La première fois, c’était au cours d’un test en situation à Minimum Boulder, à Zurich. Quelques temps après l’ouverture de blocs avec ces prises, je reçois un coup de fil du gérant. “Les prises restent aussi adhérentes que des prises neuves, incroyable !” Pour moi, c’était la preuve que la promesse d’un grip durable n’était pas seulement théorique. CQFD !
Ensuite, il y a eu de très bon échos lors du Salon Vertical Pro. Car beaucoup d’ouvreurs et de gérants de salles ont pu toucher les prises, les brosser, les salir, les laver, et comparer leurs sensations. Aujourd’hui, certaines salles utilisent déjà nos gammes, comme les Spindrift shapées par Simon Favot.

Par exemple, elles sont utilisées depuis plus de 16 mois à la salle Boulderlounge de St. Gallen. Et le verdict est clair : “Nous avons ouvert des blocs dans des zones très fréquentées afin que les prises Resetter soient utilisées au maximum. Nous n’avons constaté aucun changement dans leur texture, ni pour les mains ni pour les pieds”, nous a témoigné James Barnes, responsable des ouvertures. Les ouvreurs les remettent sur le mur après chaque lavage. Et les retours restent très positifs sur le grip et la durabilité.
Quelle est la stratégie de Resetter climbing pour les prochaines années ?

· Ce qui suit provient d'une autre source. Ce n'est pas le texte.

- S2YpPeHAmBmm_1_1 [compartment_1_1]: initial 0
- iS2YpPHAmBmm_1_1 [compartment_1_1]: initial 0
- iS2YpPeHAmBmm_1_1 [compartment_1_1]: initial 0
- S3YPHAmBmm_1_1 [compartment_1_1]: initial 0
- S3YPeHAmBmm_1_1 [compartment_1_1]: initial 0
- S3YpPHAmBmm_1_1 [compartment_1_1]: initial 0
- S3YpPeHAmBmm_1_1 [compartment_1_1]: initial 0
- iS3YpPHAmBmm_1_1 [compartment_1_1]: initial 0
- iS3YpPeHAmBmm_1_1 [compartment_1_1]: initial 0
- S0YPHmAmBmm_1_1 [compartment_1_1]: initial 0
- S0YPeHmAmBmm_1_1 [compartment_1_1]: initial 0
- S0YpPHmAmBmm_1_1 [compartment_1_1]: initial 0
- S0YpPeHmAmBmm_1_1 [compartment_1_1]: initial 0
- iS0YpPHmAmBmm_1_1 [compartment_1_1]: initial 0
- iS0YpPeHmAmBmm_1_1 [compartment_1_1]: initial 0
- S1YPHmAmBmm_1_1 [compartment_1_1]: initial 0
- S1YPeHmAmBmm_1_1 [compartment_1_1]: initial 0
- S1YpPHmAmBmm_1_1 [compartment_1_1]: initial 0
- S1YpPeHmAmBmm_1_1 [compartment_1_1]: initial 0
- iS1YpPHmAmBmm_1_1 [compartment_1_1]: initial 0
- iS1YpPeHmAmBmm_1_1 [compartment_1_1]: initial 0
- S2YPHmAmBmm_1_1 [compartment_1_1]: initial 0
- S2YPeHmAmBmm_1_1 [compartment_1_1]: initial 0
- S2YpPHmAmBmm_1_1 [compartment_1_1]: initial 0
- S2YpPeHmAmBmm_1_1 [compartment_1_1]: initial 0
- iS2YpPHmAmBmm_1_1 [compartment_1_1]: initial 0
- iS2YpPeHmAmBmm_1_1 [compartment_1_1]: initial 0
- S3YPHmAmBmm_1_1 [compartment_1_1]: initial 0
- S3YPeHmAmBmm_1_1 [compartment_1_1]: initial 0
- S3YpPHmAmBmm_1_1 [compartment_1_1]: initial 0
- S3YpPeHmAmBmm_1_1 [compartment_1_1]: initial 0
- iS3YpPHmAmBmm_1_1 [compartment_1_1]: initial 0
- iS3YpPeHmAmBmm_1_1 [compartment_1_1]: initial 0
- S0YPHABm_1_1 [compartment_1_1]: initial 0
- S0YPeHABm_1_1 [compartment_1_1]: initial 0
- S0YpPHABm_1_1 [compartment_1_1]: initial 0
- S0YpPeHABm_1_1 [compartment_1_1]: initial 0
- iS0YpPHABm_1_1 [compartment_1_1]: initial 0
- iS0YpPeHABm_1_1 [compartment_1_1]: initial 0
- S1YPHABm_1_1 [compartment_1_1]: initial 0.25
- S1YPeHABm_1_1 [compartment_1_1]: initial 0
- S1YpPHABm_1_1 [compartment_1_1]: initial 0
- S1YpPeHABm_1_1 [compartment_1_1]: initial 0
- iS1YpPHABm_1_1 [compartment_1_1]: initial 0
- iS1YpPeHABm_1_1 [compartment_1_1]: initial 0
- S2YPHABm_1_1 [compartment_1_1]: initial 0
- S2YPeHABm_1_1 [compartment_1_1]: initial 0
- S2YpPHABm_1_1 [compartment_1_1]: initial 0
- S2YpPeHABm_1_1 [compartment_1_1]: initial 0
- iS2YpPHABm_1_1 [compartment_1_1]: initial 0
- iS2YpPeHABm_1_1 [compartment_1_1]: initial 0
- S3YPHABm_1_1 [compartment_1_1]: initial 0
- S3YPeHABm_1_1 [compartment_1_1]: initial 0
- S3YpPHABm_1_1 [compartment_1_1]: initial 0
- S3YpPeHABm_1_1 [compartment_1_1]: initial 0
Coq9, coenzyme Q9 (Rattus norvegicus)
=====================================

Lipid-related gene in the LIPID MAPS Proteome Database (LMP013578). Gene ID 498909. UniProt Q68FT1.

Alternate names: ubiquinone biosynthesis protein COQ9, mitochondrial; coenzyme Q9 homolog;
Map Location: 19p12
Function: Involved in the biosynthesis of coenzyme Q
Pathway: Cofactor biosynthesis; ubiquinone biosynthesis.
Similarity: Belongs to the COQ9 family
Subcellular Location: Mitochondrion .
GO process: mitochondrial electron transport, NADH to ubiquinone (IEA); ubiquinone biosynthetic process (IEA)
GO component: mitochondrion (IEA)
Domains: COQ9; Ubiquinone biosynthesis protein COQ9
One subsystem of OptFlux repository model iAC560, a genome-scale metabolic model of Leishmania major strain Friedlin: 6 reactions and 6 genes.

- D Glucosamine 6 phosphate + H2O <-> D Fructose 6 phosphate + Ammonium in the glycosome. glucosamine-6-phosphate deaminase; glycosomal (EC 3.5.99.6), encoded by LmjF32.3260.
- D Fructose 6 phosphate + L Glutamine <-> D Glucosamine 6 phosphate + L Glutamate in the cytosol. glutamine-fructose-6-phosphate transaminase (EC 2.6.1.16), encoded by LmjF06.0950.
- Acetyl CoA + D Glucosamine 6 phosphate -> N Acetyl D glucosamine 6 phosphate + CoA + H in the cytosol. N-acetylglucosamine-6-phosphate synthase (EC 2.3.1.4), encoded by LmjF28.3005.
- N Acetyl D glucosamine 6 phosphate <-> N Acetyl D glucosamine 1 phosphate in the cytosol. phosphoacetylglucosamine mutase (EC 5.4.2.3), encoded by LmjF07.0805.
- N Acetyl D glucosamine 1 phosphate + H + UTP <-> Diphosphate + UDP N acetyl D glucosamine in the cytosol. UDP-N-acetylglucosamine diphosphorylase (EC 2.7.7.23), encoded by LmjF33.2520.
- N Acetyl D glucosamine 6 phosphate + H2O -> Acetate + D Glucosamine 6 phosphate in the cytosol. N-acetylglucosamine-6-phosphate deacetylase (EC 3.5.1.25), encoded by LmjF36.0040.

Subsystem: *Aminosugars metabolism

L’objectif, c’est de remplacer autant de tonnes de PU que possible et de contribuer à faire évoluer progressivement de l’industrie de l’escalade vers une véritable économie circulaire. À long terme, cela passe par un modèle où l’on boucle la boucle : réutilisation interne de certains composants pour de nouvelles prises, retour au cycle biologique via le compostage quand c’est pertinent.
En parallèle, on continue à travailler sur les textures, la fabrication des moules et l’optimisation industrielle, avec le soutien de partenaires académiques spécialisés en science des matériaux et en économie circulaire.

Pour finir, qu’est‑ce que les grimpeurs et les salles peuvent faire s’ils veulent soutenir Resetter climbing ?
D’abord, en en parlant ! Prendre contact avec les salles, les marques de prises, partager les attentes en matière de durabilité et de qualité de grip. Les ouvreurs ont aussi un rôle clé à jouer. Échanger sur leurs besoins réels – les textures qu’ils recherchent, la façon dont les prises vieillissent sur le mur, les contraintes de lavage.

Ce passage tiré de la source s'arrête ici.